FRM-0334

Clinical data
- Other names: FROM0334; EVP-0334; EVP0334
- Routes of administration: Oral
- Drug class: Histone deacetylase inhibitor
- ATC code: None;

Identifiers
- PubChem SID: 381129062;

= FRM-0334 =

FRM-0334, also known as EVP-0334, is a histone deacetylase (HDAC) inhibitor which was under development for the treatment of frontotemporal dementia (FTD), Alzheimer's disease, and Parkinson's disease but was never marketed. It is taken orally.

== Pharmacology ==

FRM-0334 is a selective inhibitor of a subset of class I and class II HDACs, with IC_{50} values in the nanomolar range. The pharmacokinetics of the drug in animals and humans have been studied. It efficiently crosses into the brain in rodents. The drug has been found to enhance cognition and memory in rodents.

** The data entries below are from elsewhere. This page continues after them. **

Terpenoid backbone biosynthesis in an organism or community that the file does not name
Subsystem of bin31_SPAdes_re-assembly_contigs.fa_assembly.RAST.mdl (vicru93/Community-scale-metabolic-modelling-in-AD), a genome-scale metabolic model of an organism or community that the file does not name. It holds 12 reactions and 14 genes.
The model file names no subsystems; reactions are grouped by the subsystem or pathway that their identifiers have in BiGG, VMH, KEGG or MetaCyc.

reaction | equation | compartment | EC | gene rule | PMID
dimethyallyl diphosphate:NADP+ oxidoreductase | NADPH + H+ + 1-Hydroxy-2-methyl-2-butenyl 4-diphosphate -> H2O + NADP + DMAPP | cytosol | 1.17.1.2 | bin31_SPAdes_re-assembly_contigs.fa_assembly.RAST.CDS.1437_mRNA and bin31_SPAdes_re-assembly_contigs.fa_assembly.RAST.CDS.1394 and bin31_SPAdes_re-assembly_contigs.fa_assembly.RAST.CDS.1437 and bin31_SPAdes_re-assembly_contigs.fa_assembly.RAST.CDS.1394_mRNA | -
Dimethylallyl-diphosphate:isopentenyl-diphosphate | Isopentenyldiphosphate + DMAPP -> Geranyldiphosphate + PPi + H+ | cytosol | 2.5.1.1 | - | -
Geranyl-diphosphate:isopentenyl-diphosphate geranyltrans-transferase | Isopentenyldiphosphate + Geranyldiphosphate -> PPi + H+ + Farnesyldiphosphate | cytosol | 2.5.1.10 | - | -
trans,trans-Farnesyl-diphosphate:isopentenyl-diphosphate farnesyltranstransferase | Isopentenyldiphosphate + Farnesyldiphosphate -> PPi + H+ + Geranylgeranyl diphosphate | cytosol | 2.5.1.29 | bin31_SPAdes_re-assembly_contigs.fa_assembly.RAST.CDS.1811_mRNA and bin31_SPAdes_re-assembly_contigs.fa_assembly.RAST.CDS.1811 | -
1-Deoxy-D-xylulose-5-phosphate isomeroreductase | NADP + 2-C-methyl-D-erythritol4-phosphate <-> NADPH + H+ + 1-deoxy-D-xylulose5-phosphate | cytosol | 1.1.1.267 | bin31_SPAdes_re-assembly_contigs.fa_assembly.RAST.CDS.162 and bin31_SPAdes_re-assembly_contigs.fa_assembly.RAST.CDS.162_mRNA | -
1-hydroxy-2-methyl-2-(E)-butenyl 4-diphosphate reductase (dmpp) | NADH + H+ + 1-Hydroxy-2-methyl-2-butenyl 4-diphosphate -> H2O + NAD + DMAPP | cytosol | 1.17.1.2 | (bin31_SPAdes_re-assembly_contigs.fa_assembly.RAST.CDS.1437_mRNA and bin31_SPAdes_re-assembly_contigs.fa_assembly.RAST.CDS.1394 and bin31_SPAdes_re-assembly_contigs.fa_assembly.RAST.CDS.1437 and bin31_SPAdes_re-assembly_contigs.fa_assembly.RAST.CDS.1394_mRNA) or bin31_SPAdes_re-assembly_contigs.fa_assembly.RAST.CDS.1394 | -
isopentenyl-diphosphate:NAD+ oxidoreductase | NADH + H+ + 1-Hydroxy-2-methyl-2-butenyl 4-diphosphate -> H2O + NAD + Isopentenyldiphosphate | cytosol | 1.17.1.2 | bin31_SPAdes_re-assembly_contigs.fa_assembly.RAST.CDS.1437_mRNA and bin31_SPAdes_re-assembly_contigs.fa_assembly.RAST.CDS.1394 and bin31_SPAdes_re-assembly_contigs.fa_assembly.RAST.CDS.1437 and bin31_SPAdes_re-assembly_contigs.fa_assembly.RAST.CDS.1394_mRNA | -
PPTT | Isopentenyldiphosphate + pendp -> PPi + H+ + all-trans-Hexaprenyl diphosphate | cytosol | 2.5.1.33, 2.5.1.- | - | -
CTP: 2-C-Methyl-D-erythritol 4-phosphate cytidylyltransferase | CTP + 2-C-methyl-D-erythritol4-phosphate -> PPi + 4--cytidine5-diphospho-2-C-methyl-D-erythritol | cytosol | 2.7.7.60 | bin31_SPAdes_re-assembly_contigs.fa_assembly.RAST.CDS.170 and bin31_SPAdes_re-assembly_contigs.fa_assembly.RAST.CDS.170_mRNA | -
ATP:4-(Cytidine 5'-diphospho)-2-C-methyl-D-erythritol 2-phosphotransferase | ATP + 4--cytidine5-diphospho-2-C-methyl-D-erythritol -> ADP + H+ + 2-phospho-4--cytidine5-diphospho-2-C-methyl-D-erythritol | cytosol | 2.7.1.148 | bin31_SPAdes_re-assembly_contigs.fa_assembly.RAST.CDS.641 and bin31_SPAdes_re-assembly_contigs.fa_assembly.RAST.CDS.641_mRNA | -
2-Phospho-4-(cytidine 5'-diphospho)-2-C-methyl-D-erythritol CMP-lyase (cyclizing) | 2-phospho-4--cytidine5-diphospho-2-C-methyl-D-erythritol <-> CMP + 2-C-methyl-D-erythritol2-4-cyclodiphosphate | cytosol | 4.6.1.12 | bin31_SPAdes_re-assembly_contigs.fa_assembly.RAST.CDS.722 and bin31_SPAdes_re-assembly_contigs.fa_assembly.RAST.CDS.722_mRNA | -
isopentenyl-diphosphate:NAD(P)+ oxidoreductase | NADPH + H+ + 1-Hydroxy-2-methyl-2-butenyl 4-diphosphate -> H2O + NADP + Isopentenyldiphosphate | cytosol | 1.17.1.2 | (bin31_SPAdes_re-assembly_contigs.fa_assembly.RAST.CDS.1437_mRNA and bin31_SPAdes_re-assembly_contigs.fa_assembly.RAST.CDS.1394 and bin31_SPAdes_re-assembly_contigs.fa_assembly.RAST.CDS.1437 and bin31_SPAdes_re-assembly_contigs.fa_assembly.RAST.CDS.1394_mRNA) or bin31_SPAdes_re-assembly_contigs.fa_assembly.RAST.CDS.1394 | -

Based on preclinical research, it was expected to increase progranulin (PRGN) levels to help treat FTD.

== History ==

FRM-0334 was first described in the scientific literature by 2008. It was developed to overcome various limitations of existing HDAC inhibitors like sodium butyrate and valproic acid (low potency and selectivity), vorinostat (SAHA) (poor brain permeability), and trichostatin A (TSA) (genotoxicity) for central nervous system (CNS) disorders. The drug was developed by MethylGene, EnVivo Pharmaceuticals (later renamed to FORUM Pharmaceuticals), and Mirati Therapeutics. It reached phase 2 clinical trials prior to the discontinuation of its development. A phase 2 trial found the drug to be ineffective, possibly due to insufficient drug exposure. Development was discontinued in 2016 or 2018. The chemical structure of FRM-0334 does not appear to have been disclosed.